Bermúdez, alcalde chicharrero por la gracia de Evelyn y la orden de Plasencia

Chema Tante

Me ha costado mucho ponerme a escribir esto, porque la repugnancia que me invade es intolerable.

La ciudadanera (la expulsaron, pero la mantienen en su cargo en el grupo parlamentario) Evelyn, se revistió con los ropajes de democracia “no puedo tolerar que chavistas gobiernen el ayuntamiento” dijo, para dar paso a la operación de reconquista organizada por Plasencia y Zerolo desde sus plácidos encarcelamientos. 

Y se consumó la atrocidad. CC, la corrupción canalla, la Coalición de lo peor que hay en la política de Canarias, ha recuperado su fortaleza en el Ayuntamiento de Santa Cruz de Tenerife. Porque la democracia retrocede cuando el dinero se impone. Porque la concejala ciudadanera Evelyn dirá lo que quiera de sus motivaciones democráticas. Pero yo y mucha gente proclamamos nuestra sospecha, sin más prueba que la del sentido de la lógica, a la vista de los hechos, de que las motivaciones para colocar a Bermúdez en la alcaldía son otras, distintas a sus ardores democráticos. Y ni tampoco pensamos que esas aspiraciones pasen por un sueldito, por jugoso y descansado que sea. Es una sospecha, solamente una sospecha, pero muy fuerte, de que el sonar de las monedas de la bolsa cuyos cordones abre y cierra Bermúdez según le digan Plasencia y Zerolo, es muy potente y tentador.
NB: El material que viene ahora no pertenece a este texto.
Relations of Homo sapiens PRKG1 in INOH, through Pathway Commons
These relations were computed from reaction records, so a cited paper may support only one of the underlying steps. Where INOH names a whole class, such as kinases, every member is listed, tested or not.

PRKG1 changes the state of AKT1 [PMID 13678960, 15996891, 16303314]; AKT2 [PMID 13678960, 15996891, 16303314]; AKT3 [PMID 13678960, 15996891, 16303314].
PRKG1 controls phosphorylation of AKT1 [PMID 15996891, 16303314]; AKT2 [PMID 15996891, 16303314]; AKT3 [PMID 15996891, 16303314].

Solamente una sospecha, insistiré hasta que se demuestre otra cosa. Pero el fulgor de las monedas de Judas ciega hasta a una criolla antichavista. Claro, no le hará falta una máquina contadora de billetes, como al chorizo real, pero a ella ya le basta. Se trata de una persona poco ambiciosa. Un pizco del Parlamento y las dietas por aquí, y lo mucho que caiga por allá… se amaña, la pobre.

Pero es que a la contundencia de los hechos se suma la caradura de un alcalde restaurado que todavía no se había sentado en el municipal trono, y cesó fulminantemente al reo de lesa plasencia zeroliana. Al tipo abogado que no sabía con quién se las estaba jugando y se atrevió a tocarle los dorados lomos a la pareja filibustera. Eran un trío, pero lamentablemente, uno murió. Sin embargo a estos que le han sobrevivido les sobra el rencor y la influencia para ir cobrándose los agravios. Tiemblen, que esto no hizo sino empezar. Plasencia y Zerolo siguen en la brecha.

Estás bonita, Evelyn, con tus motivaciones democráticas. Bermúdez, que sabe a quién hay que acatar y obedecer en esta llamada democracia, se ha cargado a un abogado insigne, que no puede trabajar en un ayuntamiento de CC. Porque Ruymán Torres no se pliega a los designios neoliberales de que las empresas están por encima de todo. Y si son tramposas y estafadoras, más, porque tienen más dinero. Porque Ruymán Torres todavía piensa que el derecho y los intereses ciudadanos deben prevalecer ante el poder del dinero. A la calle con el iluso. Friedman lo quiere.

A Bermúdez le ha importado una laja chasnera que se le vean las vergüenzas. Más vergüenza es ser pobre, dice el tunante. Y, pido perdón por autocitarme, pero, como dije hace unos días. Pobre Santa Cruz de Tenerife. Mientras tanto, Plasencia, en el talego, muerto de la risa.